Sinn Féin celebrates victory but DUP warns over Northern Ireland protocol

Sinn Féin is celebrating a historic victory in the Stormont assembly elections despite warnings from the Democratic Unionist party that it will block the formation of a new power-sharing executive until the Northern Ireland Brexit protocol is changed.

On Saturday evening it was confirmed Sinn Féin would become the largest party, with 27 seats, pushing the DUP into second place.

The other big winner was the cross-community Alliance, which increased its first-preference vote share to 13.5%, leapfrogging the struggling UUP and SDLP to become Stormont’s third largest party for the first time.

Sinn Féin will nominate its deputy leader, Michelle O’Neill, as the Northern Ireland’s first nationalist first minister.

While unionists at some count centres were left visibly stunned by the scale of their defeat, there was jubilation among supporters of Sinn Féin, whose leader, Mary Lou McDonald, told TalkTV she believed a border poll on a united Ireland would be possible “within a five-year timeframe”.

But with just two seats between Sinn Féin and the DUP by mid-afternoon, it was not the collapse predicted by the polls. “[The] tumult was not utterly catastrophic for the DUP, but the crown is lost,” said Jon Tonge, a professor of politics at Liverpool University.

Alliance looked likely to double its previous total of eight seats, largely at the expense of the UUP, the SDLP, and the Green party, whose leader Clare Bailey lost her seat.

It was also a sobering day for Doug Beattie, the UUP leader, who scraped in on the seventh count.

Sinn Féin, the DUP and Alliance, and possibly other parties that may clear a threshold, will have up to 24 weeks to form a new executive, under new laws signed off in Westminster.

However the DUP leader, Jeffrey Donaldson, said he would refuse to join a new administration until the UK government “dealt with” the protocol in the Brexit deal that put a trade border in the Irish Sea.

Without a first minister and deputy first minister, the executive cannot function fully, with ministers prevented from making new policy, signing off budgets or introducing much-needed healthcare reforms.

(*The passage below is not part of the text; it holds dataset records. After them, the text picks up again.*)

# C3ORF62

Organism: Homo sapiens
Source: Enrichr library LINCS L1000 CRISPR KO Consensus Sigs
Set type: genes differentially expressed after knockdown, knockout, mutation or overexpression of the named gene
Resource: https://maayanlab.cloud/sigcom-lincs/#/Download

Up-regulated or higher (243):
VCAM1, MOSPD1, SOD2, MPC2, CLCN4, FADS3, TMEM158, CAPZA2, SLC1A3, STX7, VPREB3, RAB8A, HMOX1, KRAS, MT1E, GALNT1, GALNT14, ST6GALNAC5, LIMS1, IL6R, TRIB1, CHORDC1, ABI1, SLC35D1, ADAM9,
S100A11, TIMM22, VNN1, RGS13, GAS6, KLF6, CDC20, TFEC, ARG1, DSE, F13A1, WASL, SLC7A11, SLC38A1, PLK2, EFNA1, SNAP25, TPD52L1, YPEL5, STK39, CLU, ACSL4, MRPS12, MYB, IL11,
MAP3K7CL, ATP2B1, LRRC40, BPGM, CHST15, CHIC2, HSPA2, TTC39A, CTH, PLEKHF2, SAT1, GPX1, HSPA1A, ACSL1, MRPS30, FUCA1, NPL, DUSP1, EREG, KLF10, S100A2, AHR, TWF1, STC2, EIF5,
IL1R2, MSMO1, TCL1A, IGFBP1, C1QB, PSAP, PDLIM5, CXCL13, ADGRE1, BIK, SCAF4, COPE, BTBD7, WASHC4, CD79B, COL10A1, RAB11FIP1, PAWR, TPD52L2, IRF7, SMURF2, INHBA, LY96, TLR4, GLA,
ELK3, SPOCK1, PRR15L, COL11A1, ZNF43, TSPAN5, CKS2, ISG20, MVP, CCK, RND3, WASF1, CD163, LGALS4, TGIF1, TF, SLC31A2, BMP4, SLC2A6, S100A10, ARC, ALDH8A1, SUSD5, PLOD2, MT1X,
SIRT3, PPP1R15A, LSM5, BLNK, SCRG1, RP2, PERP, DIO1, AKIRIN1, APOB, UBE2D1, VPREB1, TOX, REL, NNMT, RIOK3, VSNL1, SNAPC1, MIS18BP1, ANKRD28, UPP1, HS2ST1, PELI1, MAP1LC3B, CCDC88A,
PHYH, MAP7, RRAGC, MGAT2, CDS2, SGK1, PTPRD, NPC2, EIF5A, NLK, CHAC1, SPSB1, ALDH2, SDCBP, MCUB, DNAJC6, YBX3, DRAM1, TNFRSF11B, TEX10, TFPI, HSPB1, CDKN1A, FBXO11, F2RL1,
MYC, IL33R, CEBPG, IL18, YRDC, SLC30A1, KLK5, CCN3, CDK17, GSTM3, ARG2, RUNX1, MAN2A1, DEFA5, MAN1A1, ZNF91, GPR88, SULT1C2, PPM1B, FTH1, NT5E, THAP1, CD9, CRP, MAFB,
TMEM176B, UGT2A3, SERPINB2, PRMT3, SPINK4, COPS7A, TLK2, STAT3, SMPDL3A, GADD45A, GNG11, ANKRD12, TDO2, NUP58, GAL, DEPTOR, KRT19, SLC2A5, JMJD1C, GRB2, MT1F, NRGN, CTSB, CCNG2, AIM2,
PLAU, GLUL, COMP, NAT1, NAV3, NPTX2, SC5D, MAGEB2, PCP4, TMEM126B, BMP2K, SCG2, ARMCX1, KRT14, E2F2, HMGCS1, DNALI1, BAD

Down-regulated or lower (247):
ABCA8, ACACB, ACADVL, ACSF2, ACTA2, ACTG2, ADAMTS1, ADD3, ADGRF5, AGR2, ALDH1A3, ALDOC, ANK2, ANKS1A, APOLD1, AQP3, ARHGAP15, ATP5F1B, ATP5F1D, ATP5MC2, ATXN1, BCAS3, BHLHE41, BMPR1A, BRD7,
BST2, BTN3A2, C7, CADPS2, CALR, CARMIL1, CCL22, CCL5, CCNF, CD1A, CD1C, CD48, CD96, CDC25B, CEACAM1, CEACAM5, CENPF, CHL1, CHSY1, COL14A1, COL1A2, COL6A1, COL6A3, CS, CST3,
CST7, CTDNEP1, CTSG, CTSH, CTSV, CTSW, CX3CL1, CXCL12, CYP4B1, CYP4F12, DARS2, DDX17, DEFB4A, DEK, DMD, EGR2, EIF4B, ELF5, EMP2, ESYT1, FABP4, FAM111A, FBLN1, FBXO9, FIS1,
FLNA, FLRT3, FUBP1, FUS, FZD6, GATM, GJA1, GOLGA3, GOLGA8A, GPC3, GSE1, GSTA4, GYS1, HDAC6, HERPUD1, HEY1, HLA-DMB, HNRNPA3, HNRNPH1, HNRNPM, HPGD, ICMT, ID4, IKBKE, IL2RG,
IMMT, ITGA4, ITGB7, ITIH5, ITM2A, IVNS1ABP, JARID2, JCHAIN, KCNN4, KIFC1, LAMA5, LAMP3, LAPTM4B, LCP1, LIG1, LPL, LPXN, LRRN3, LY6E, MANSC1, MAP2K6, MAT2A, MCCC2, MDC1, MECOM,
MGP, MLEC, MLXIPL, MOXD1, MTHFD1, MXRA8, MYH11, MYL10, MYLK, NCALD, NCAPD3, NDRG2, NEBL, NELL2, NEMP1, NFATC3, NID1, NOTCH3, NPIPA1, NQO2, NR1D2, NR2F2, NR4A1, NRN1, NRP1,
NTS, NUCKS1, NVL, OPHN1, PA2G4, PADI2, PAN2, PBX1, PCYOX1L, PDIA3, PDZRN3, PEBP1, PER3, PJA2, PLAC8, PLAT, PLK1, PLN, PRDX2, PRPF8, PSIP1, PSMD4, PTCH1, PTDSS1, PTGS2,
PTPRN2, RBP1, RDX, REEP1, RELN, RGS1, RNF167, RPS6KA2, RRS1, S100A7, S100B, S100P, SCD, SCD5, SDF2L1, SEMA3C, SEMA4D, SERPINB3, SERPINB4, SF1, SF3B3, SFRP1, SLC26A2, SLC4A4, SLC5A6,
SLC6A14, SLC75A1, SLCO2A1, SMARCC2, SOBP, SOD3, SPARC, SPG11, SPOCK2, SRC, SRPX, SRRM1, SRRM2, SRSF6, SRSF7, SSBP2, STC1, STOM, STXBP2, SUN2, SVIL, SYNE2, SYNM, TCN1, TCTN2,
TDP1, TESC, TFDP1, TGFBR3, THBD, THYN1, TMEM204, TMEM214, TMEM45A, TNC, TPCN1, TRIP10, TRPV2, TUBB2B, TYRO3, UBR7, VEGFA, WDR6, WFS1, WNT5A, YWHAE, ZAP70
Signature: C646 (CHEMBL1797936)
Species: Homo sapiens
Database: PTMsigDB
Category: PERT-P100-DIA

Proteins with sites that go up (4):
- PLEC (plectin): T4030 up
- SRRM1 (serine and arginine repetitive matrix 1): S402 up
- KIF4A (kinesin family member 4A): S801 up
- NUP214 (nucleoporin 214): S1023 up

Proteins with sites that go down (2):
- DPF2 (double PHD fingers 2): S142 down
- TMPO (thymopoietin): T160 down
Set: LJP005 HEPG2 24H-GSK-1059615-1.11
Species: Homo sapiens
Database: Enrichr library LINCS L1000 Chem Pert
Set type: genes differentially expressed after treatment with a drug or compound
Resource: https://clue.io/

Up-regulated or higher (50):
- AKR1C1 (aldo-keto reductase family 1 member C1)
- TRAF5 (TNF receptor associated factor 5)
- AKR1C2 (aldo-keto reductase family 1 member C2)
- AKR1C3 (aldo-keto reductase family 1 member C3)
- ADIPOQ (adiponectin, C1Q and collagen domain containing)
- BASP1 (brain abundant membrane attached signal protein 1)
- DPYD (dihydropyrimidine dehydrogenase)
- PLCB1 (phospholipase C beta 1)
- ADH1B (alcohol dehydrogenase 1B (class I), beta polypeptide)
- CDKN1C (cyclin dependent kinase inhibitor 1C)
- NTS (neurotensin)
- TARBP1 (tRNA guanosine 2 -O-methyltransferase TARBP1)
- TUSC3 (tumor suppressor candidate 3)
- LEPR (leptin receptor)
- CCNG2 (cyclin G2)
- TWF2 (twinfilin actin binding protein 2)
- CDKN2C (cyclin dependent kinase inhibitor 2C)
- FXYD2 (FXYD domain containing ion transport regulator 2)
- SLC2A10 (solute carrier family 2 member 10)
- BCL6 (BCL6 transcription repressor)
- LCN2 (lipocalin 2)
- HSD17B11 (hydroxysteroid 17-beta dehydrogenase 11)
- PXDN (peroxidasin)
- AZGP1 (alpha-2-glycoprotein 1, zinc-binding)
- MGLL (monoglyceride lipase)
- LY6E (lymphocyte antigen 6 family member E)
- LDOC1 (LDOC1 regulator of NFKB signaling)
- BDH1 (3-hydroxybutyrate dehydrogenase 1)
- TRIB2 (tribbles pseudokinase 2)
- XIST (X inactive specific transcript)
- PRKCA (protein kinase C alpha)
- ITM2A (integral membrane protein 2A)
- NNMT (nicotinamide N-methyltransferase)
- LGALS8 (galectin 8)
- C1orf115 (chromosome 1 open reading frame 115)
- TNNT1 (troponin T1, slow skeletal type)
- EPHX1 (epoxide hydrolase 1)
- TNFSF10 (TNF superfamily member 10)
- ABCG1 (ATP binding cassette subfamily G member 1)
- TFPI (tissue factor pathway inhibitor)
- HOMER2 (homer scaffold protein 2)
- AGTR1 (angiotensin II receptor type 1)
- ANPEP (alanyl aminopeptidase, membrane)
- TMC5 (transmembrane channel like 5)
- N4BP2L1 (NEDD4 binding protein 2 like 1)
- BCAM (basal cell adhesion molecule (Lutheran blood group))
- TNS3 (tensin 3)
- ITGA4 (integrin subunit alpha 4)
- FZD2 (frizzled class receptor 2)
- ERBB3 (erb-b2 receptor tyrosine kinase 3)

Down-regulated or lower (48):
- ADRB2 (adrenoceptor beta 2)
- AK1 (adenylate kinase 1)
- AREG (amphiregulin)
- BMP2 (bone morphogenetic protein 2)
- CADM1 (cell adhesion molecule 1)
- CCND2 (cyclin D2)
- CCNE2 (cyclin E2)
- CCT2 (chaperonin containing TCP1 subunit 2)
- CD24 (CD24 molecule)
- CNN3 (calponin 3)
- CRCT1 (cysteine rich C-terminal 1)
- DDIT4 (DNA damage inducible transcript 4)
- DSC2 (desmocollin 2)
- DSG3 (desmoglein 3)
- ECM1 (extracellular matrix protein 1)
- EIF2S1 (eukaryotic translation initiation factor 2 subunit alpha)
- EIF3J (eukaryotic translation initiation factor 3 subunit J)
- FGFBP1 (fibroblast growth factor binding protein 1)
- FOSL1 (FOS like 1, AP-1 transcription factor subunit)
- HIGD1A (HIG1 hypoxia inducible domain family member 1A)
- HOPX (HOP homeobox)
- HSPB8 (heat shock protein family B (small) member 8)
- IGHM (immunoglobulin heavy constant mu)
- IGKV1-5 (immunoglobulin kappa variable 1-5)
- IGKV4-1 (immunoglobulin kappa variable 4-1)
- KRT6A (keratin 6A)
- KRT6B (keratin 6B)
- LY6D (lymphocyte antigen 6 family member D)
- MAPK13 (mitogen-activated protein kinase 13)
- MICAL2 (microtubule associated monooxygenase, calponin and LIM domain containing 2)
- MPZL2 (myelin protein zero like 2)
- ODC1 (ornithine decarboxylase 1)
- RHCG (Rh family C glycoprotein)
- RHOB (ras homolog family member B)
- S100A2 (S100 calcium binding protein A2)
- SERPINB2 (serpin family B member 2)
- SERPINB5 (serpin family B member 5)
- SERPINE1 (serpin family E member 1)
- SFN (stratifin)
- SFTPB (surfactant protein B)
- SLC16A1 (solute carrier family 16 member 1)
- SPINK5 (serine peptidase inhibitor Kazal type 5)
- SPRR1A (small proline rich protein 1A)
- SPRR1B (small proline rich protein 1B)
- SPRR2B (small proline rich protein 2B)
- SPRR3 (small proline rich protein 3)
- SYNCRIP (synaptotagmin binding cytoplasmic RNA interacting protein)
- UPP1 (uridine phosphorylase 1)
Gene set: NFE2L3
Species: Homo sapiens
Database: Harmonizome dataset LINCS L1000 CMAP CRISPR Knockout Consensus Signatures
Description: nuclear factor, erythroid 2-like 3. This gene encodes a member of the cap 'n' collar basic-region leucine zipper family of transcription factors. The encoded protein heterodimerizes with small musculoaponeurotic fibrosarcoma factors to bind antioxidant response elements in target genes. This protein is a membrane bound glycoprotein that is targeted to the endoplasmic reticulum and the nuclear envelope. Pseudogenes of this gene are found on chromosomes 16, 17, and 18. [provided by RefSeq, Mar 2009] (NCBI Entrez Gene Database, 9603)
Link: https://ncbi.nlm.nih.gov/gene/9603
Set type: gene perturbation
Association: gene-gene associations by differential expression of gene A following perturbation of gene B
Measurement: gene expression by L1000 assay

Increased expression (250):
MAP7, HS2ST1, COG7, GNAS, NFATC3, SRC, CDC20, CCNB1IP1, OXA1L, PROM1, PCP4, ADAT1, LPAR6, S100A8, ABCB1, PHACTR2, PON3, PDE4D, PCSK1, GPM6A, FABP7, FERMT1, MPZL2, SPOCK2, FAM169A,
RAD23B, TIMP3, PCYOX1, ACTR2, CADM1, NKX2-2, COL4A6, CEACAM6, ATP8B1, TSPYL4, SLC27A2, PLEKHA1, RBM34, SORL1, GNLY, TARP, CHGB, INAVA, PAH, PDE3B, FAM120A, APOA2, LGR4, KLRC3, ANXA3,
SLC39A8, DAZAP2, PDIA3, NKG7, EML4, MAP3K5, SH3YL1, IL27RA, HPD, HOPX, INSIG1, XYLT1, MGAT4A, OLR1, PRKCB, PPM1H, AHSG, TOMM20, ELANE, RGCC, H2AZ2, VANGL1, SLC14A1, LRP5, MCM9,
HAUS4, NPIPB3, EXPH5, GGH, GANAB, G3BP2, FABP1, CDS1, TIA1, SRP9, THBS1, COPA, ZNF91, HACD3, BCLAF1, CDH13, PGAM1, DEK, ARHGDIB, PDLIM1, GABRP, COL9A3, BCL11B, GZMA, SLC22A3,
GPR171, LY6H, CYP39A1, DCHS1, POLR2D, PGAP1, NUCKS1, SPAG1, ESRP2, ERBB3, ODAM, UQCRC2, SCRG1, ALDH5A1, ITIH2, CACNA2D2, SLC47A1, PKP2, GZMB, POU4F1, CCNA2, RPN2, TTC19, ABCC6, TSPAN6,
WFDC1, DHRS2, ZNF652, PCSK1N, PTPRN2, CDC14B, RAD21, S100A10, ANP32E, SRSF1, CCL4, BRINP3, COL4A3, ERGIC2, ACTN1, DMAC2L, ABHD2, GNA13, IL10RB, LTF, PBX1, RHOBTB3, PRR11, CD8A, TRMT11,
IDI1, CORO1C, KLHL23, GLUL, SLC26A2, CALML5, RNF130, PUM2, AGPAT5, LEPROTL1, CLEC2D, MAN2A1, PPP1CB, TACSTD2, F2R, CXADR, MIS18A, ASF1A, HIP1, CST7, CEACAM1, PEG3, GASK1B, SERPIND1, A2M,
ZNF266, GNPTAB, YWHAQ, SMAD7, PRUNE2, SUSD5, ARL6IP1, RNF125, GFAP, GDE1, PRSS21, DKK3, SCD, APOM, GTPBP8, PYROXD1, CHD9, HACD2, SNHG14, SLC1A1, NIP7, COPB1, PAFAH1B1, BAALC, GMCL1,
METTL9, ASGR2, CLDN3, CPD, CCNC, DHTKD1, BCHE, ARL5A, ABAT, CD69, KLRK1, ID3, TMEM158, FGF14, TOR1AIP1, SQLE, LGR5, XCL1, APOA1, KYNU, USP34, TRMT2B, SMC2, DENND1B, RAB5C,
CCL14, IARS2, SEPTIN7, SFTPB, ASPM, DAD1, PERP, REEP1, FN1, GZMH, KCNK3, HS3ST1, QPCT, TAF9B, ALDH1B1, SC5D, SRP72, ZMYND11, S100P, ABITRAM, MSMO1, TGFBR3, KRT14, NAP1L1, CAPRIN1

Decreased expression (249):
SSBP2, ATF3, FIS1, DEFB1, CFD, AKAP12, CLU, CFH, TUBB2A, SERPING1, MME, DEPP1, UCHL1, PDGFRL, IGFBP6, SPINK1, MX1, CA12, MZB1, CHEK2, IRF7, NID2, ZBTB18, KIAA0930, C1S,
CXCL14, PITX3, JCHAIN, PLAAT3, CD36, CXCL12, TMEM140, MDK, HILPDA, IFIT1, CNOT4, AHNAK, SRPX, SEMA3C, MX2, COLEC12, RRAGD, IL1R1, SULT1C2, ISG15, PCOLCE, GULP1, CYB5A, NIBAN1, CHST15,
TNNT1, BIRC3, PSMD4, ADIRF, IFI27, H1-2, ARHGAP29, DOK5, C1R, DCN, MAFB, PFKM, TFPI2, OLFML3, GBE1, ADAMTS1, ATP6V1D, NAV3, BIK, STC1, PLXNC1, TPM2, PFKFB3, H2AC6, GDF15,
DUSP5, COL14A1, CSRP2, IFI6, IFIT3, TBC1D9, LAMA2, GNG11, LY96, G0S2, MMD, ANK2, BST2, ALOX5, FBLN2, PLAAT4, ASS1, MACIR, PROS1, PLS3, CXCL2, HERC5, HK2, TWIST1, GMPR,
ADAMTS5, H2BC5, IL15, MMP19, TPSAB1, CDH6, LY86, INHBB, CLEC3B, AKR1B10, BEX4, HMOX1, AKR1C3, LAMB2, SVEP1, SELENBP1, CILP, BLVRB, PMP22, RND3, HSPA2, AHNAK2, OXTR, SGCE, TM4SF4,
TYMP, MAGEA3, CLTB, TSPAN8, KLK11, NUDT11, BHLHE41, PIM2, BIN1, ADM, SCGB2A2, POU2AF1, MXRA5, CXCL8, SP110, SLC7A8, GNAI1, APOL2, BUD31, NAMPT, JPT1, GOLM1, UCP2, PLXNB2, PI3,
AFF1, PLBD1, BTG2, CCNG2, AXL, COL5A2, FBLN1, GPRC5A, ASNS, MT1X, CRISPLD2, CRYBG3, CELF2, RALBP1, BICC1, KLK7, PRRG1, STC2, SLIT1, ADRA2A, PDGFD, CYP1B1, SLC15A3, VNN2, PPARG,
CRABP2, LIF, DHCR24, CYB5R1, TRIM22, COX7A1, PDE1A, RGS2, GAS6, NOTCH3, XAF1, NUPR1, STEAP1, FBXL7, SLC43A3, TRIOBP, H2BC12, F2RL1, TBC1D16, GAS1, IFI30, DAXX, ZNF217, LGALS3BP, CDKN1C,
SHOX2, WARS1, THY1, OAS2, FEM1C, RRAS, MVP, SMCO4, RCAN1, GFPT2, CPEB1, IGF1R, ADH1B, ECM2, TSPAN3, TNFAIP6, PTK2, PRKAR2B, CCN5, ZNHIT1, KCNJ2, CFB, SLC39A14, PLEKHO2, SPON2,
NME3, SLPI, REG1A, PLK2, CSF2RB, ALCAM, BAG2, SOX9, GAB2, KLF4, GJA1, ANPEP, FLNC, TIMM8B, MID1IP1, ZSCAN18, COL5A1, MT1E, ABCC4, LPAR1, ZCCHC24, FABP4, TMEM131L, SCGB1D2
Set: Promocells Primed Mrna-Sequencing Technique GSE98428 2
Species: Homo sapiens
Database: Enrichr library RNAseq Automatic GEO Signatures Human
Study: GSE98428
Set type: genes differentially expressed between conditions of a GEO RNA-seq study

Up-regulated or higher (250):
ABC13-47488600E17.1, ABC7-42418200C9.1, ABTB1, AC008686.1, AC025335.1, AC027682.1, AC091493.1, AC108448.2, ACOXL, ADAMTS16, ADAMTS18, ADAMTSL4, ADCY1, ADD2, ADM2, ADRB1, ALK, ALOX12, ANKS4B, ARHGAP9, ASB1, ASB4, ASPDH, ASZ1, AXL,
BACH2, BCAN, BCL11A, BORCS8, BRD4, C10orf67, C4BPA, C4orf17, CABP4, CACNA1A, CAMTA2, CAPS, CCBE1, CCDC30, CD3G, CDH4, CELF4, CELSR1, CFAP92, CHGB, CLDN14, CNR2, COL13A1, CPAMD8, CSF2RA,
CTC-360G5.8, CTD-2062F14.2, CYP3A5, DMWD, DNAH5, DPP6, DPPA4, DPY19L2P2, DPYSL5, DRD4, EEF1A1P31, EFR3B, ELAVL3, EMCN, EMX2, ENOX1, ERFE, F2RL3, FAM110D, FAM167A, FAM86HP, FANCD2, FBXO15, FFAR2, FGF18,
GABBR2, GALR1, GARRE1, GATA3, GCM1, GDF15, GDNF, GDPD5, GDPGP1, GPC2, GPLD1, GPR132, GPR35, GRAMD4P3, GUSBP9, HAGH, HLA-L, HNF4A, HNRNPA1P54, HRK, IGFLR1, IGHVII-30-43, IKZF3, IQANK1, IQGAP3,
IRF7, IRS2, ISLR2, KCNG1, KCNJ15, KCNQ4, KDM6B, KIAA1210, KLHDC7B, KLLN, KSR2, LAMC3, LGI1, LIG1, LILRB1, LIMS2, LINC02898, LMO3, LRRC19, LRRN4CL, LRTM1, MADCAM1, MAFF, MAFK, MARCHF4,
MBD6, MED16, METTL22, MGAT4EP, MINAR2, MIR9-1HG, MMACHC, MOGAT3, MS4A2, MSC, MSI1, MST1R, MSX1, MT2A, MTHFD2P1, MYH14, MZB1, NRROS, NRSN1, ORC1, PAX5, PCDH1, PCDHGB8P, PCED1B, PCSK5,
PDE11A, PDZD7, PITX1, PLA2G2C, PLD2, PLEKHG4B, PLET1, PLK3, PLLP, PPEF2, PPIAL4G, PPIE, PPP1R15A, PPT2-EGFL8, PRDM16, PRDX3P4, PRKCB, PRX, PSG2, PTPN7, RASA4, RASEF, RASGRP4, RBFOX3, RGPD5,
RGS11, RNF150, RNF44, RNFT2, RP1-34L19.1, RP11-1166P10.1, RP11-235E17.2, RP11-274B21.2, RP11-325O24.5, RP11-358L22.2, RP11-452D2.2, RP11-529K1.3, RP11-680E19.1, RP11-848G14.5, RP5-1198O20.5, RPLP0P2, RPS2P45, RPS3AP46, RUSC2, SACK1G, SARM1, SCN1B, SCN8A, SCUBE1, SDK2,
SEC14L5, SFI1, SGPP2, SGSM1, SLC16A10, SLC17A7, SLC22A25, SLC22A9, SLC23A1, SLC25A45, SLC25A48, SLC26A1, SLC26A10P, SLC26A4, SLC28A2, SLC29A2, SLC71A3P, SNX20, SRGAP2B, ST8SIA1, STK40, SULT1A1, SULT1B1, SUZ12P1, SYNPO2L,
SYT1, SYT5, TBR1, TCF23, TFAP2C, TMEM184A, TNK1, TPGS1, TRIM38, TRIM72, TRPM6, TSNAXIP1, TTLL5, UBALD1, UBALD2, UBE2CP3, VEGFA, WNT5B, XYLT2, ZC3H12D, ZFHX2, ZNF414, ZNF462, ZNF66, ZNF688

Down-regulated or lower (250):
ABCE1, ABCG2, ADAMTS1, AGA, AHSA1, AIDA, AKR1C3, ALCAM, ALDH9A1, ANKIB1, ANP32A, ANP32E, AP4B1, API5, ARL1, ARL6IP5, ARPC3, ARSK, ART4, ARV1, ATG4A, ATP1B1, ATP1B3, ATP8B4, B2M,
BEX1, BMI1, BMS1, BORA, BTBD1, BTBD8, C14orf119, CA12, CAND1, CAPRIN1, CAPZA1, CARNMT1, CASP7, CBX3, CCDC47, CDC50A, CDK2AP1, CEBPZ, CFDP1, CIRSR, CMTM6, CNOT11, CNPY2, COMMD3-BMI1, COPB2,
COPS4, COX7B, COX7C, CRISPLD1, CROT, CSE1L, CSTF2T, DCAF6, DDX3Y, DEGS1, DHX15, DHX29, DNAJA1, DNAJC25-GNG10, DNAJC8, DRAM2, DZIP1, EAF2, EDEM3, EIF1AY, EIF5B, ELOVL5, EMC2, EPHA5, ETF1,
EXOC5, F11R, FAM162A, FAM3C2P, FAM89A, FBXO7, FKBP14, FKBP7, FRG1, G3BP2, GALNT1, GALNT5, GASK1B, GJA1, GLA, GNG2, GREM1, GRSF1, GTF2A2, GTF2E2, GTF2H2, GTF2IP4, HACD3, HAUS1, HEXB,
HNRNPC, HNRNPH2, HNRNPH3, HNRNPR, HSBP1, HSP90AA1, HSP90AB1, HSPA4, HSPA8, HSPA8P4, HSPB8, HSPE1, HSPH1, IPO7, ISY1-RAB43, ITGAV, ITM2B, KCTD12, KHDRBS3, KIFAP3, KITLG, KPNA3, LAPTM4B, LDHB, LGR4,
LSM5, MAPRE2, MCTS1, MFAP1, MFN1, MT-CO3, MT-ND4L, MTATP6P1, MTCO1P12, NAA15, NAP1L5, NARS2, NCOA4, NDUFB6, NFYB, NMD3, NUCB2, NUCLEOLIN, NUDT15, NUDT5, NUP98, OBI1, OXCT1, PAM, PAQR3,
PCNA, PFN2, PIBF1, PIGK, PIGX, PIK3R4, PLA2G4A, PLK2, PNRC2, POT1, PPA1, PPID, PPIG, PPP1R3C, PPP3CB, PRDX4, PROC, PRRG1, PSG5, PSMA3, PSMA5, PSMC2, PSMG1, PYURF, RAB13,
RAB18, RAB7B, RANBP2, RCN1, REEP3, RGPD6, RGS7BP, RNF11, RP11-187C18.3, RP11-463D19.2, RP11-572P18.1, RPAP3, RPL39, RTRAF, RWDD4, SCARB2, SCP2, SDAD1, SEC22B, SEC62, SF3A3, SFRP1, SHOX2, SKP1, SLC30A6,
SLC38A4, SMARCA1, SMIM30, SNAI2, SNX3, SOCS5, SPTSSA, SRRD, SSB, STK17B, SUB1, SUGT1, SUMO1, SUPT16H, SYPL1, TAF13, TAF9B, TBC1D8B, TCEAL3, TCEAL4, TCEAL7, TCEAL8, TCEAL9, TENT5A, TFB2M,
TM9SF3, TMEM64, TMX1, TOP2B, TSLIG3B, TSPAN5, TTC3, TUBA4A, TWSG1, UBA6, UBLCP1, UQCRC2, URI1, USP48, VBP1, VPS45, WWP1, ZC3H15, ZFP91, ZMPSTE24, ZNF146, ZNF208, ZNF664, ZNF680, ZNG1F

John O’Dowd, a Sinn Féin MLA, urged the DUP to respect the democratic result.

Gregory Campbell, a DUP MP, signalled the party could in principle accept O’Neill as first minister. “The people have spoken,” he told RTÉ.

Senior DUP sources said they would seek an urgent summit with Downing Street to press home the message that their boycott could put the assembly on pause until Christmas. Under the laws introduced in February aimed at preventing a full collapse of power sharing, parties will have four sets of six-week windows to form an executive, or cabinet.

If no executive is formed, the Northern Ireland secretary must call a new election, which in turn must be held within 12 weeks, pushing the chances of a full devolved government back to December.

The DUP also faces another urgent dilemma. After a ban on double-jobbing, Donaldson will have to decide if he remains an MP or takes up his new seat as an MLA and force a byelection for Westminster. DUP sources predict he will anoint a stand-in to take his assembly post during the expected Stormont impasse and take the MLA seat himself only if an executive is formed.

The surge in seats for the Alliance party reflecting a growing appetite for progressive, non-constitutional politics.

“I don’t really like the unionists or the nationalists. I’d like to see a party for Northern Ireland, not for division,” said Natasha Nesbitt, 19, an engineering student and first-time voter. “I feel Northern Ireland is quite behind on issues like abortion. I hope when my generation are older Sinn Féin and the DUP will go down and others will go up.”

Maureen and Colin Lloyd
Colin Lloyd, a retired engineer from Strangford, switched support from unionists to the Alliance party. Photograph: Paul McErlane/The Guardian

Colin Lloyd, a retired engineer who switched from unionists to the Alliance party. “With Sinn Féin and the unionists, it’s the same old thing all the time. We are missing out on the bigger issues such as the environment. We are stuck with the same things we had 30 or 40 years ago.”

HIs wife, Maureen, a former housing official, said she split her vote among three parties. “It is time to move on,” she said.